== DATA IN THIS EXERCISE ==

One subsystem of GEM_ADVE_OB3b_pMMO_DC (junwony/OB3b_GEM), a genome-scale metabolic model of an organism or community that the file does not name: 4 reactions and 4 genes.
The model file names no subsystems; reactions are grouped by the subsystem or pathway that their identifiers have in BiGG, VMH, KEGG or MetaCyc.

reaction | equation | compartment | EC | gene rule | PMID
6-Carboxyhyxanoate:CoA ligase (AMP-forming) | ATP + CoA + Pimelate → PPi + AMP + H+ + Pimeloyl-CoA | cytosol | 6.2.1.14 | - | -
6-Carboxyhexanoyl-CoA:L-alanine C-carboxyhexanoyltransferase (decarboxylating) | L-Alanine + H+ + Pimeloyl-CoA → CoA + CO2 + 8-Amino-7-oxononanoate | cytosol | 2.3.1.47 | ADVE02_v2_12655 and ADVE02_v2_10266 | -
S-Adenosyl-L-methionine:8-amino-7-oxononanoate aminotransferase | S-Adenosyl-L-methionine + 8-Amino-7-oxononanoate ⇌ 7-8-Diaminononanoate + S-Adenosyl-4-methylthio-2-oxobutanoate | cytosol | 2.6.1.62 | ADVE02_v2_10269 | -
7,8-Diaminononanoate:carbon-dioxide cyclo-ligase | ATP + CO2 + 7-8-Diaminononanoate → ADP + Phosphate + 3 H+ + Dethiobiotin | cytosol | 6.3.3.3 | ADVE02_v2_10267 | -

Subsystem: Biotin metabolism
Generated from BioCyc Pathway/Genome Database (SystemsBioinformatics/pub-data), a genome-scale metabolic model of an organism or community that the file does not name: subsystems with one or two reactions (part 2 of 3)
The model file names no subsystems; reactions are grouped by the subsystem or pathway that their identifiers have in BiGG, VMH, KEGG or MetaCyc.

One carbon pool by folate
1. 5,6,7,8-Tetrahydrofolate:NADP+ oxidoreductase, EC 1.5.1.3
   7,8-dihydrofolate monoglutamate + NADPH + H+ -> tetrahydropteroyl mono-L-glutamate + NADP+  (CCO-CYTOSOL)
   Genes: BP3155
   Note: BIOCYC: RXN-19329

pyrimidine deoxyribonucleotide phosphorylation
1. ATP:CMP phosphotransferase, EC 2.7.4.13, 2.7.4.14, 2.7.4.25
   dCMP + ATP -> dCDP + ADP  (CCO-CYTOSOL)
   Genes: BP0949
   Note: BIOCYC: RXN-7913

colanic acid building blocks biosynthesis
1. D-Mannose 6-phosphate 1,6-phosphomutase, EC 5.4.2.8
   alpha-D-mannose 1-phosphate <-> D-mannopyranose 6-phosphate  (CCO-CYTOSOL)
   Genes: (BP1970) or (BP3141)
   Note: BIOCYC: PHOSMANMUT-RXN

CMP phosphorylation
1. ATP:CMP phosphotransferase, EC 2.7.4.14, 2.7.4.25
   CMP + ATP <-> CDP + ADP  (CCO-CYTOSOL)
   Genes: BP0949
   Note: BIOCYC: RXN-11832
2. ATP:nucleoside-diphosphate phosphatransferase, EC 2.7.4.6
   CDP + ATP -> CTP + ADP  (CCO-CYTOSOL)
   Genes: BP2202
   Note: BIOCYC: CDPKIN-RXN

L-tyrosine degradation I
1. 4-Fumarylacetoacetate fumarylhydrola, EC 3.7.1.2
   4-fumaryl-acetoacetate + H2O <-> fumarate + acetoacetate + H+  (CCO-CYTOSOL)
   Genes: BP3135
   Note: BIOCYC: FUMARYLACETOACETASE-RXN
2. Homogentisate:oxygen 1,2-oxidoreductase (decyclizing), EC 1.13.11.5
   homogentisate + oxygen -> 4-maleyl-acetoacetate + H+  (CCO-CYTOSOL)
   Genes: BP3134
   Note: BIOCYC: HOMOGENTISATE-12-DIOXYGENASE-RXN

TYRSYN, COMPLETE-ARO-PWY
1. Prephenate:NAD+ oxidoreductase(decarboxylating), EC 1.3.1.12
   prephenate + NAD+ -> 4-hydroxyphenylpyruvate + CO2 + NADH  (CCO-CYTOSOL)
   Genes: BP0947
   Note: BIOCYC: PREPHENATEDEHYDROG-RXN

TYRSYN, PHESYN, COMPLETE-ARO-PWY
1. Chorismate pyruvatemutase, EC 5.4.99.5
   chorismate -> prephenate  (CCO-CYTOSOL)
   Genes: BP0946
   Note: BIOCYC: CHORISMATEMUT-RXN

PRPP biosynthesis
1. ATP:D-ribose-5-phosphate pyrophosphotransferase, EC 2.7.6.1
   D-ribose 5-phosphate + ATP -> 5-phospho-alpha-D-ribose 1-diphosphate + AMP + H+  (CCO-CYTOSOL)
   Genes: BP3125
   Note: BIOCYC: PRPPSYN-RXN

L-cysteine biosynthesis II (tRNA-dependent)
1. RXN-16637, EC 3.1.1.29
   an L-cysteinyl-[tRNACys] + H2O <-> a tRNACys + L-cysteine + H+  (CCO-CYTOSOL)
   Genes: BP3123
   Note: BIOCYC: RXN-16637

ubiquinol-10 biosynthesis (prokaryotic)
1. 3-demethylubiquinone-10 3-O-methyltransferase, EC 2.1.1.64
   3-demethylubiquinol-10 + S-adenosyl-L-methionine -> ubiquinol-10 + S-adenosyl-L-homocysteine + H+  (CCO-CYTOSOL)
   Genes: BP0942
   Note: BIOCYC: RXN-9237

PWY-5041, SAM-PWY, PWY-6151
1. ATP:L-methione S-adenosyltransferase, EC 2.5.1.6
   L-methionine + H2O + ATP -> phosphate + S-adenosyl-L-methionine + diphosphate  (CCO-CYTOSOL)
   Genes: BP3071
   Note: BIOCYC: S-ADENMETSYN-RXN

ubiquinol-7 biosynthesis (prokaryotic)
1. 3-demethylubiquinone-7 3-O-methyltransferase, EC 2.1.1.64
   3-demethylubiquinol-7 + S-adenosyl-L-methionine -> ubiquinol-7 + S-adenosyl-L-homocysteine + H+  (CCO-CYTOSOL)
   Genes: BP0942
   Note: BIOCYC: RXN-9229

PROUT-PWY, ARGASEDEG-PWY
1. L-Glutamate 5-semialdehyde:NAD+ oxidoreductase, EC 1.2.1.88
   L-glutamate-5-semialdehyde + H2O + NAD+ -> NADH + 2 H+ + L-glutamate  (CCO-CYTOSOL)
   Genes: (BP2749) or (BP0429)
   Note: BIOCYC: RXN-14116

S-adenosyl-L-methionine cycle II
1. S-Adenosyl-L-homocysteine hydrolase, EC 3.3.1.1
   S-adenosyl-L-homocysteine + H2O -> L-homocysteine + adenosine  (CCO-CYTOSOL)
   Genes: BP3068
   Note: BIOCYC: ADENOSYLHOMOCYSTEINASE-RXN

===

Return a word-for-word copy of the lines above from the one holding "Note: BIOCYC: PRPPSYN-RXN" through the one holding "PWY-5041, SAM-PWY, PWY-6151", with both of them included and nothing besides.

▶ _EXERCISE OUTPUT_:
   Note: BIOCYC: PRPPSYN-RXN

L-cysteine biosynthesis II (tRNA-dependent)
1. RXN-16637, EC 3.1.1.29
   an L-cysteinyl-[tRNACys] + H2O <-> a tRNACys + L-cysteine + H+  (CCO-CYTOSOL)
   Genes: BP3123
   Note: BIOCYC: RXN-16637

ubiquinol-10 biosynthesis (prokaryotic)
1. 3-demethylubiquinone-10 3-O-methyltransferase, EC 2.1.1.64
   3-demethylubiquinol-10 + S-adenosyl-L-methionine -> ubiquinol-10 + S-adenosyl-L-homocysteine + H+  (CCO-CYTOSOL)
   Genes: BP0942
   Note: BIOCYC: RXN-9237

PWY-5041, SAM-PWY, PWY-6151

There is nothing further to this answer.